:: Task to carry out ::
Repeat exactly the lines of the entries below from the one with "3,5-bisphosphate (1-16:0, 2-18:1)" through the one with "1935. 1-phosphatidyl-1D-myo-inositol 3-phosphate", both ends included, and nothing else.

:: Working data ::
ecModel_batch (Yeast-Species-GEMs, ec_Tetrapisispora_blattae_GEM): Reactions with no subsystem (part 10 of 16)
Organism: Henningerozyma blattae
3287 reactions and 553 genes.

1923. PI 3,5-P2 phosphatase (1-18:0, 2-16:1), vacuolar membrane, EC 3.1.3.-
   H2O + 1-phosphatidyl-1D-myo-inositol 3,5-bisphosphate (1-18:0, 2-16:1) -> phosphate + 1-phosphatidyl-1D-myo-inositol 3-phosphate (1-18:0, 2-16:1)  (vacuolar membrane)
   Genes: VAC14 [I2GWU6_TETBL] and FIG4 [I2H7F8_TETBL]

1924. 1-phosphatidyl-1D-myo-inositol 3-phosphate (1-18:0, 2-16:1) transport, vacuolar membrane-ER membrane
   1-phosphatidyl-1D-myo-inositol 3-phosphate (1-18:0, 2-16:1) [vacuolar membrane] -> 1-phosphatidyl-1D-myo-inositol 3-phosphate (1-18:0, 2-16:1) [endoplasmic reticulum membrane]

1925. 1-phosphatidyl-1D-myo-inositol 3-phosphate (1-18:0, 2-16:1) transport, vacuolar membrane-ER membrane (reversible)
   1-phosphatidyl-1D-myo-inositol 3-phosphate (1-18:0, 2-16:1) [endoplasmic reticulum membrane] -> 1-phosphatidyl-1D-myo-inositol 3-phosphate (1-18:0, 2-16:1) [vacuolar membrane]

1926. 1-phosphatidyl-1D-myo-inositol 3-phosphate (1-18:0, 2-16:1) transport, vacuolar membrane-Golgi membrane
   1-phosphatidyl-1D-myo-inositol 3-phosphate (1-18:0, 2-16:1) [vacuolar membrane] -> 1-phosphatidyl-1D-myo-inositol 3-phosphate (1-18:0, 2-16:1) [Golgi membrane]

1927. 1-phosphatidyl-1D-myo-inositol 3-phosphate (1-18:0, 2-16:1) transport, vacuolar membrane-Golgi membrane (reversible)
   1-phosphatidyl-1D-myo-inositol 3-phosphate (1-18:0, 2-16:1) [Golgi membrane] -> 1-phosphatidyl-1D-myo-inositol 3-phosphate (1-18:0, 2-16:1) [vacuolar membrane]

1928. PI 3,5-P2 phosphatase (1-18:1, 2-16:1), vacuolar membrane, EC 3.1.3.-
   H2O + 1-phosphatidyl-1D-myo-inositol 3,5-bisphosphate (1-18:1, 2-16:1) -> phosphate + 1-phosphatidyl-1D-myo-inositol 3-phosphate (1-18:1, 2-16:1)  (vacuolar membrane)
   Genes: VAC14 [I2GWU6_TETBL] and FIG4 [I2H7F8_TETBL]

1929. 1-phosphatidyl-1D-myo-inositol 3-phosphate (1-18:1, 2-16:1) transport, vacuolar membrane-ER membrane
   1-phosphatidyl-1D-myo-inositol 3-phosphate (1-18:1, 2-16:1) [vacuolar membrane] -> 1-phosphatidyl-1D-myo-inositol 3-phosphate (1-18:1, 2-16:1) [endoplasmic reticulum membrane]

1930. 1-phosphatidyl-1D-myo-inositol 3-phosphate (1-18:1, 2-16:1) transport, vacuolar membrane-ER membrane (reversible)
   1-phosphatidyl-1D-myo-inositol 3-phosphate (1-18:1, 2-16:1) [endoplasmic reticulum membrane] -> 1-phosphatidyl-1D-myo-inositol 3-phosphate (1-18:1, 2-16:1) [vacuolar membrane]

1931. 1-phosphatidyl-1D-myo-inositol 3-phosphate (1-18:1, 2-16:1) transport, vacuolar membrane-Golgi membrane
   1-phosphatidyl-1D-myo-inositol 3-phosphate (1-18:1, 2-16:1) [vacuolar membrane] -> 1-phosphatidyl-1D-myo-inositol 3-phosphate (1-18:1, 2-16:1) [Golgi membrane]

1932. 1-phosphatidyl-1D-myo-inositol 3-phosphate (1-18:1, 2-16:1) transport, vacuolar membrane-Golgi membrane (reversible)
   1-phosphatidyl-1D-myo-inositol 3-phosphate (1-18:1, 2-16:1) [Golgi membrane] -> 1-phosphatidyl-1D-myo-inositol 3-phosphate (1-18:1, 2-16:1) [vacuolar membrane]

1933. PI 3,5-P2 phosphatase (1-16:0, 2-18:1), vacuolar membrane, EC 3.1.3.-
   H2O + 1-phosphatidyl-1D-myo-inositol 3,5-bisphosphate (1-16:0, 2-18:1) -> phosphate + 1-phosphatidyl-1D-myo-inositol 3-phosphate (1-16:0, 2-18:1)  (vacuolar membrane)
   Genes: VAC14 [I2GWU6_TETBL] and FIG4 [I2H7F8_TETBL]

1934. 1-phosphatidyl-1D-myo-inositol 3-phosphate (1-16:0, 2-18:1) transport, vacuolar membrane-ER membrane
   1-phosphatidyl-1D-myo-inositol 3-phosphate (1-16:0, 2-18:1) [vacuolar membrane] -> 1-phosphatidyl-1D-myo-inositol 3-phosphate (1-16:0, 2-18:1) [endoplasmic reticulum membrane]

1935. 1-phosphatidyl-1D-myo-inositol 3-phosphate (1-16:0, 2-18:1) transport, vacuolar membrane-ER membrane (reversible)
   1-phosphatidyl-1D-myo-inositol 3-phosphate (1-16:0, 2-18:1) [endoplasmic reticulum membrane] -> 1-phosphatidyl-1D-myo-inositol 3-phosphate (1-16:0, 2-18:1) [vacuolar membrane]

1936. 1-phosphatidyl-1D-myo-inositol 3-phosphate (1-16:0, 2-18:1) transport, vacuolar membrane-Golgi membrane
   1-phosphatidyl-1D-myo-inositol 3-phosphate (1-16:0, 2-18:1) [vacuolar membrane] -> 1-phosphatidyl-1D-myo-inositol 3-phosphate (1-16:0, 2-18:1) [Golgi membrane]

1937. 1-phosphatidyl-1D-myo-inositol 3-phosphate (1-16:0, 2-18:1) transport, vacuolar membrane-Golgi membrane (reversible)
   1-phosphatidyl-1D-myo-inositol 3-phosphate (1-16:0, 2-18:1) [Golgi membrane] -> 1-phosphatidyl-1D-myo-inositol 3-phosphate (1-16:0, 2-18:1) [vacuolar membrane]

1938. PI 3,5-P2 phosphatase (1-16:1, 2-18:1), vacuolar membrane, EC 3.1.3.-
   H2O + 1-phosphatidyl-1D-myo-inositol 3,5-bisphosphate (1-16:1, 2-18:1) -> phosphate + 1-phosphatidyl-1D-myo-inositol 3-phosphate (1-16:1, 2-18:1)  (vacuolar membrane)
   Genes: VAC14 [I2GWU6_TETBL] and FIG4 [I2H7F8_TETBL]

1939. 1-phosphatidyl-1D-myo-inositol 3-phosphate (1-16:1, 2-18:1) transport, vacuolar membrane-ER membrane
   1-phosphatidyl-1D-myo-inositol 3-phosphate (1-16:1, 2-18:1) [vacuolar membrane] -> 1-phosphatidyl-1D-myo-inositol 3-phosphate (1-16:1, 2-18:1) [endoplasmic reticulum membrane]

1940. 1-phosphatidyl-1D-myo-inositol 3-phosphate (1-16:1, 2-18:1) transport, vacuolar membrane-ER membrane (reversible)
   1-phosphatidyl-1D-myo-inositol 3-phosphate (1-16:1, 2-18:1) [endoplasmic reticulum membrane] -> 1-phosphatidyl-1D-myo-inositol 3-phosphate (1-16:1, 2-18:1) [vacuolar membrane]

1941. 1-phosphatidyl-1D-myo-inositol 3-phosphate (1-16:1, 2-18:1) transport, vacuolar membrane-Golgi membrane
   1-phosphatidyl-1D-myo-inositol 3-phosphate (1-16:1, 2-18:1) [vacuolar membrane] -> 1-phosphatidyl-1D-myo-inositol 3-phosphate (1-16:1, 2-18:1) [Golgi membrane]

1942. 1-phosphatidyl-1D-myo-inositol 3-phosphate (1-16:1, 2-18:1) transport, vacuolar membrane-Golgi membrane (reversible)
   1-phosphatidyl-1D-myo-inositol 3-phosphate (1-16:1, 2-18:1) [Golgi membrane] -> 1-phosphatidyl-1D-myo-inositol 3-phosphate (1-16:1, 2-18:1) [vacuolar membrane]
L-proline biosynthesis in Duncaniella muris

Class: Amino-acid biosynthesis. Proteins placed by automatic annotation (unreviewed entries).

Sub-pathway: L-glutamate 5-semialdehyde from L-glutamate
Step 1 of 2: glutamate 5-kinase (EC 2.7.2.11). Genes: proB (C5O23_03445, A0A2V1IN54)
  L-glutamate + ATP = L-glutamyl 5-phosphate + ADP [RHEA:14877]
Step 2 of 2: glutamate-5-semialdehyde dehydrogenase (EC 1.2.1.41). Genes: proA (C5O23_03450, A0A2V1ILP3)
  L-glutamate 5-semialdehyde + phosphate + NADP(+) = L-glutamyl 5-phosphate + NADPH + H(+) [RHEA:19541]

Sub-pathway: L-proline from L-glutamate 5-semialdehyde
Step 1 of 1: pyrroline-5-carboxylate reductase (EC 1.5.1.2). Genes: proC (C5O23_03440, A0A2V1ISB5)
  L-proline + NADP(+) = (S)-1-pyrroline-5-carboxylate + NADPH + 2 H(+) [RHEA:14109]
  L-proline + NAD(+) = (S)-1-pyrroline-5-carboxylate + NADH + 2 H(+) [RHEA:14105]
Organism: Bifidobacterium apri. Proteins placed by automatic annotation (unreviewed entries).

Sub-pathway: L-glutamate 5-semialdehyde from L-glutamate
Step 1 of 2: glutamate 5-kinase (EC 2.7.2.11). Genes: proB (DSM100238_0607, A0A6A2VYG9)
  L-glutamate + ATP = L-glutamyl 5-phosphate + ADP [RHEA:14877]
Step 2 of 2: glutamate-5-semialdehyde dehydrogenase (EC 1.2.1.41). Genes: proA (DSM100238_1622, A0A6A2VDH0)
  L-glutamate 5-semialdehyde + phosphate + NADP(+) = L-glutamyl 5-phosphate + NADPH + H(+) [RHEA:19541]

Sub-pathway: L-proline from L-glutamate 5-semialdehyde
Step 1 of 1: pyrroline-5-carboxylate reductase (EC 1.5.1.2). Genes: proC (DSM100238_0026, A0A6A2W2X9)
  L-proline + NAD(+) = (S)-1-pyrroline-5-carboxylate + NADH + 2 H(+) [RHEA:14105]
  L-proline + NADP(+) = (S)-1-pyrroline-5-carboxylate + NADPH + 2 H(+) [RHEA:14109]

Pathway: L-proline biosynthesis (amino-acid biosynthesis) in Bifidobacterium apri.
L-proline biosynthesis in Brachybacterium nesterenkovii

Class: Amino-acid biosynthesis. Proteins placed by automatic annotation (unreviewed entries).

Sub-pathway: L-glutamate 5-semialdehyde from L-glutamate
Step 1 of 2: glutamate 5-kinase (EC 2.7.2.11). Genes: proB (FM110_09385, A0A1X6X308)
  L-glutamate + ATP = L-glutamyl 5-phosphate + ADP [RHEA:14877]
Step 2 of 2: glutamate-5-semialdehyde dehydrogenase (EC 1.2.1.41). Genes: proA (FM110_09380, A0A1X6X392)
  L-glutamate 5-semialdehyde + phosphate + NADP(+) = L-glutamyl 5-phosphate + NADPH + H(+) [RHEA:19541]

Sub-pathway: L-proline from L-glutamate 5-semialdehyde
Step 1 of 1: pyrroline-5-carboxylate reductase (EC 1.5.1.2). Genes: proC (FM110_08340, A0A1X6X209)
  L-proline + NADP(+) = (S)-1-pyrroline-5-carboxylate + NADPH + 2 H(+) [RHEA:14109]
  L-proline + NAD(+) = (S)-1-pyrroline-5-carboxylate + NADH + 2 H(+) [RHEA:14105]
L-proline biosynthesis in Rhodotorula taiwanensis

Class: Amino-acid biosynthesis. Proteins placed by automatic annotation (unreviewed entries).

Sub-pathway: L-glutamate 5-semialdehyde from L-glutamate
Step 2 of 2: glutamate-5-semialdehyde dehydrogenase (EC 1.2.1.41). Genes: BMF94_7102 (A0A2S5AZE2)
  L-glutamate 5-semialdehyde + phosphate + NADP(+) = L-glutamyl 5-phosphate + NADPH + H(+) [RHEA:19541]

Sub-pathway: L-glutamate 5-semialdehyde from L-ornithine
Step 1 of 1: ornithine aminotransferase (EC 2.6.1.13). Genes: BMF94_1723 (A0A2S5BEA6)
  a 2-oxocarboxylate + L-ornithine = L-glutamate 5-semialdehyde + an L-alpha-amino acid [RHEA:13877]

Sub-pathway: L-proline from L-glutamate 5-semialdehyde
Step 1 of 1: pyrroline-5-carboxylate reductase (EC 1.5.1.2). Genes: BMF94_5838 (A0A2S5B311)
  L-proline + NADP(+) = (S)-1-pyrroline-5-carboxylate + NADPH + 2 H(+) [RHEA:14109]
Organism: Campylobacter upsaliensis. Proteins placed by automatic annotation (unreviewed entries).

Sub-pathway: L-proline from L-glutamate 5-semialdehyde
Step 1 of 1: pyrroline-5-carboxylate reductase (EC 1.5.1.2). Genes: proC (CT510_07525, A0A5L8NJI6)
  L-proline + NAD(+) = (S)-1-pyrroline-5-carboxylate + NADH + 2 H(+) [RHEA:14105]
  L-proline + NADP(+) = (S)-1-pyrroline-5-carboxylate + NADPH + 2 H(+) [RHEA:14109]

Pathway: L-proline biosynthesis (amino-acid biosynthesis) in Campylobacter upsaliensis.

:: Completed task ::
   H2O + 1-phosphatidyl-1D-myo-inositol 3,5-bisphosphate (1-16:0, 2-18:1) -> phosphate + 1-phosphatidyl-1D-myo-inositol 3-phosphate (1-16:0, 2-18:1)  (vacuolar membrane)
   Genes: VAC14 [I2GWU6_TETBL] and FIG4 [I2H7F8_TETBL]

1934. 1-phosphatidyl-1D-myo-inositol 3-phosphate (1-16:0, 2-18:1) transport, vacuolar membrane-ER membrane
   1-phosphatidyl-1D-myo-inositol 3-phosphate (1-16:0, 2-18:1) [vacuolar membrane] -> 1-phosphatidyl-1D-myo-inositol 3-phosphate (1-16:0, 2-18:1) [endoplasmic reticulum membrane]

1935. 1-phosphatidyl-1D-myo-inositol 3-phosphate (1-16:0, 2-18:1) transport, vacuolar membrane-ER membrane (reversible)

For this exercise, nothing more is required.